__WHAT IS NEEDED__. Please retype each record exactly as it stands below.

__DATASET EXTRACT__.
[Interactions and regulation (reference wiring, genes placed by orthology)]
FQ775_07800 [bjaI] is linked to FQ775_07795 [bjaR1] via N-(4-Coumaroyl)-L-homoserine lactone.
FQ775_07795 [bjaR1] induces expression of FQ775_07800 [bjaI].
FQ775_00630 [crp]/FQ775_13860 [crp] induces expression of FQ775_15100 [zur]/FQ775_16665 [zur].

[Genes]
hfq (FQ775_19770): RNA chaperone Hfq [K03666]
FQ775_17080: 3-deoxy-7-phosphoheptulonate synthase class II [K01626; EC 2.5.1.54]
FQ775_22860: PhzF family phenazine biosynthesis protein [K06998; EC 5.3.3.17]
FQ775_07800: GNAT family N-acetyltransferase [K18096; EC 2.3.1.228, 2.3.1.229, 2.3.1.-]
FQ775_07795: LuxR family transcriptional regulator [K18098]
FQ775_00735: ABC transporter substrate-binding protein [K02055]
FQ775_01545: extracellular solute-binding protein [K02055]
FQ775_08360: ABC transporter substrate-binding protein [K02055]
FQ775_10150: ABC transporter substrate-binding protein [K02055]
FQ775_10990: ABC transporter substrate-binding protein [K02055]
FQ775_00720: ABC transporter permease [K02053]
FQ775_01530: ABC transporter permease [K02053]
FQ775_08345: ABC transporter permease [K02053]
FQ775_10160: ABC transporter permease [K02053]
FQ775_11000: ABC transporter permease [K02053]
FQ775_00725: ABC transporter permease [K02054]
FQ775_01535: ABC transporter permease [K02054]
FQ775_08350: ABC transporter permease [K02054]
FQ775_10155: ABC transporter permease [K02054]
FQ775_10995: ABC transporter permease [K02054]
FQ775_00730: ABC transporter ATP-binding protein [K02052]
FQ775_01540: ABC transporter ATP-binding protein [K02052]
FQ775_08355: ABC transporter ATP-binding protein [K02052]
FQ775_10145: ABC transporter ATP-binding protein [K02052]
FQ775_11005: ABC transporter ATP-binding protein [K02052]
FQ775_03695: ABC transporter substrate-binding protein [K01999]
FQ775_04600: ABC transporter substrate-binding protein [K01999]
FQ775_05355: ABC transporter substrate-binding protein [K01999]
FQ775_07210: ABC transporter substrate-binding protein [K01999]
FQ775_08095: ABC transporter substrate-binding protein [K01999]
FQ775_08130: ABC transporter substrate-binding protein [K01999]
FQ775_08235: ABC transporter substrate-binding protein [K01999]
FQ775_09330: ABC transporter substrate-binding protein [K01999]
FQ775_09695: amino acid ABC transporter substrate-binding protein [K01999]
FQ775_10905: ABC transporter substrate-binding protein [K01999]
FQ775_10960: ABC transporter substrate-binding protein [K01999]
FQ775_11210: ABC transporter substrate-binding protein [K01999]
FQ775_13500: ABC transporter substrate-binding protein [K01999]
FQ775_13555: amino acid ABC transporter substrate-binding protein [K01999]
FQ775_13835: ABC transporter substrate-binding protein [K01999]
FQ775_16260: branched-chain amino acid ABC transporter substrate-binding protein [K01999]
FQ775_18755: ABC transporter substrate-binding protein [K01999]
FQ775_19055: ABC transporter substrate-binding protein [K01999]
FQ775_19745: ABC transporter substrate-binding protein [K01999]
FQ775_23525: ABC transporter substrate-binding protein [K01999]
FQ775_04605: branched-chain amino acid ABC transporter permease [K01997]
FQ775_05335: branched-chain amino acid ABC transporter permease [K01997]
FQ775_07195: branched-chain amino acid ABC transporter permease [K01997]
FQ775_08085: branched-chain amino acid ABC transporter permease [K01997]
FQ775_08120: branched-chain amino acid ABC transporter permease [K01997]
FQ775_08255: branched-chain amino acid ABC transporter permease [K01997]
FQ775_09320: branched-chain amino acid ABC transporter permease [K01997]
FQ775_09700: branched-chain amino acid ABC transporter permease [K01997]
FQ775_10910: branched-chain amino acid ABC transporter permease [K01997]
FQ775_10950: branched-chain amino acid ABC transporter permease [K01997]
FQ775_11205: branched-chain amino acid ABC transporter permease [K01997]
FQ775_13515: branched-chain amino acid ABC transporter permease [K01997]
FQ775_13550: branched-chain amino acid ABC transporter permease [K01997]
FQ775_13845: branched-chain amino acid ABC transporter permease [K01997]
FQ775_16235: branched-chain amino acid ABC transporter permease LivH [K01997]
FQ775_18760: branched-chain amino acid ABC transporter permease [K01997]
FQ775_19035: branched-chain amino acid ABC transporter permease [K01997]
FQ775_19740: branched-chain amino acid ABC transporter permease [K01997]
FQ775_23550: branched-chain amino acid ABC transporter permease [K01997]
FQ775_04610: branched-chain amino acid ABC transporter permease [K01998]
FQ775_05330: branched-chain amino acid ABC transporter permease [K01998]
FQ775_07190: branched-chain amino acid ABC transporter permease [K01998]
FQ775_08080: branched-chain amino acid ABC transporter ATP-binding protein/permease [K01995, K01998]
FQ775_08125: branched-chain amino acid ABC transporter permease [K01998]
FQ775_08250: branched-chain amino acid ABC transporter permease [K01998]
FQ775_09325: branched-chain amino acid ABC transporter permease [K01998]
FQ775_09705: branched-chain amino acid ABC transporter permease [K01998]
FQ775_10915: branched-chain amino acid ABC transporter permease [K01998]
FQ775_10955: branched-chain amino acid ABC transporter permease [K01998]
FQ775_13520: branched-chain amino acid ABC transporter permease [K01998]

__ANSWER TO THIS TASK__.
[Interactions and regulation (reference wiring, genes placed by orthology)]
FQ775_07800 [bjaI] is linked to FQ775_07795 [bjaR1] via N-(4-Coumaroyl)-L-homoserine lactone.
FQ775_07795 [bjaR1] induces expression of FQ775_07800 [bjaI].
FQ775_00630 [crp]/FQ775_13860 [crp] induces expression of FQ775_15100 [zur]/FQ775_16665 [zur].

[Genes]
hfq (FQ775_19770): RNA chaperone Hfq [K03666]
FQ775_17080: 3-deoxy-7-phosphoheptulonate synthase class II [K01626; EC 2.5.1.54]
FQ775_22860: PhzF family phenazine biosynthesis protein [K06998; EC 5.3.3.17]
FQ775_07800: GNAT family N-acetyltransferase [K18096; EC 2.3.1.228, 2.3.1.229, 2.3.1.-]
FQ775_07795: LuxR family transcriptional regulator [K18098]
FQ775_00735: ABC transporter substrate-binding protein [K02055]
FQ775_01545: extracellular solute-binding protein [K02055]
FQ775_08360: ABC transporter substrate-binding protein [K02055]
FQ775_10150: ABC transporter substrate-binding protein [K02055]
FQ775_10990: ABC transporter substrate-binding protein [K02055]
FQ775_00720: ABC transporter permease [K02053]
FQ775_01530: ABC transporter permease [K02053]
FQ775_08345: ABC transporter permease [K02053]
FQ775_10160: ABC transporter permease [K02053]
FQ775_11000: ABC transporter permease [K02053]
FQ775_00725: ABC transporter permease [K02054]
FQ775_01535: ABC transporter permease [K02054]
FQ775_08350: ABC transporter permease [K02054]
FQ775_10155: ABC transporter permease [K02054]
FQ775_10995: ABC transporter permease [K02054]
FQ775_00730: ABC transporter ATP-binding protein [K02052]
FQ775_01540: ABC transporter ATP-binding protein [K02052]
FQ775_08355: ABC transporter ATP-binding protein [K02052]
FQ775_10145: ABC transporter ATP-binding protein [K02052]
FQ775_11005: ABC transporter ATP-binding protein [K02052]
FQ775_03695: ABC transporter substrate-binding protein [K01999]
FQ775_04600: ABC transporter substrate-binding protein [K01999]
FQ775_05355: ABC transporter substrate-binding protein [K01999]
FQ775_07210: ABC transporter substrate-binding protein [K01999]
FQ775_08095: ABC transporter substrate-binding protein [K01999]
FQ775_08130: ABC transporter substrate-binding protein [K01999]
FQ775_08235: ABC transporter substrate-binding protein [K01999]
FQ775_09330: ABC transporter substrate-binding protein [K01999]
FQ775_09695: amino acid ABC transporter substrate-binding protein [K01999]
FQ775_10905: ABC transporter substrate-binding protein [K01999]
FQ775_10960: ABC transporter substrate-binding protein [K01999]
FQ775_11210: ABC transporter substrate-binding protein [K01999]
FQ775_13500: ABC transporter substrate-binding protein [K01999]
FQ775_13555: amino acid ABC transporter substrate-binding protein [K01999]
FQ775_13835: ABC transporter substrate-binding protein [K01999]
FQ775_16260: branched-chain amino acid ABC transporter substrate-binding protein [K01999]
FQ775_18755: ABC transporter substrate-binding protein [K01999]
FQ775_19055: ABC transporter substrate-binding protein [K01999]
FQ775_19745: ABC transporter substrate-binding protein [K01999]
FQ775_23525: ABC transporter substrate-binding protein [K01999]
FQ775_04605: branched-chain amino acid ABC transporter permease [K01997]
FQ775_05335: branched-chain amino acid ABC transporter permease [K01997]
FQ775_07195: branched-chain amino acid ABC transporter permease [K01997]
FQ775_08085: branched-chain amino acid ABC transporter permease [K01997]
FQ775_08120: branched-chain amino acid ABC transporter permease [K01997]
FQ775_08255: branched-chain amino acid ABC transporter permease [K01997]
FQ775_09320: branched-chain amino acid ABC transporter permease [K01997]
FQ775_09700: branched-chain amino acid ABC transporter permease [K01997]
FQ775_10910: branched-chain amino acid ABC transporter permease [K01997]
FQ775_10950: branched-chain amino acid ABC transporter permease [K01997]
FQ775_11205: branched-chain amino acid ABC transporter permease [K01997]
FQ775_13515: branched-chain amino acid ABC transporter permease [K01997]
FQ775_13550: branched-chain amino acid ABC transporter permease [K01997]
FQ775_13845: branched-chain amino acid ABC transporter permease [K01997]
FQ775_16235: branched-chain amino acid ABC transporter permease LivH [K01997]
FQ775_18760: branched-chain amino acid ABC transporter permease [K01997]
FQ775_19035: branched-chain amino acid ABC transporter permease [K01997]
FQ775_19740: branched-chain amino acid ABC transporter permease [K01997]
FQ775_23550: branched-chain amino acid ABC transporter permease [K01997]
FQ775_04610: branched-chain amino acid ABC transporter permease [K01998]
FQ775_05330: branched-chain amino acid ABC transporter permease [K01998]
FQ775_07190: branched-chain amino acid ABC transporter permease [K01998]
FQ775_08080: branched-chain amino acid ABC transporter ATP-binding protein/permease [K01995, K01998]
FQ775_08125: branched-chain amino acid ABC transporter permease [K01998]
FQ775_08250: branched-chain amino acid ABC transporter permease [K01998]
FQ775_09325: branched-chain amino acid ABC transporter permease [K01998]
FQ775_09705: branched-chain amino acid ABC transporter permease [K01998]
FQ775_10915: branched-chain amino acid ABC transporter permease [K01998]
FQ775_10955: branched-chain amino acid ABC transporter permease [K01998]
FQ775_13520: branched-chain amino acid ABC transporter permease [K01998]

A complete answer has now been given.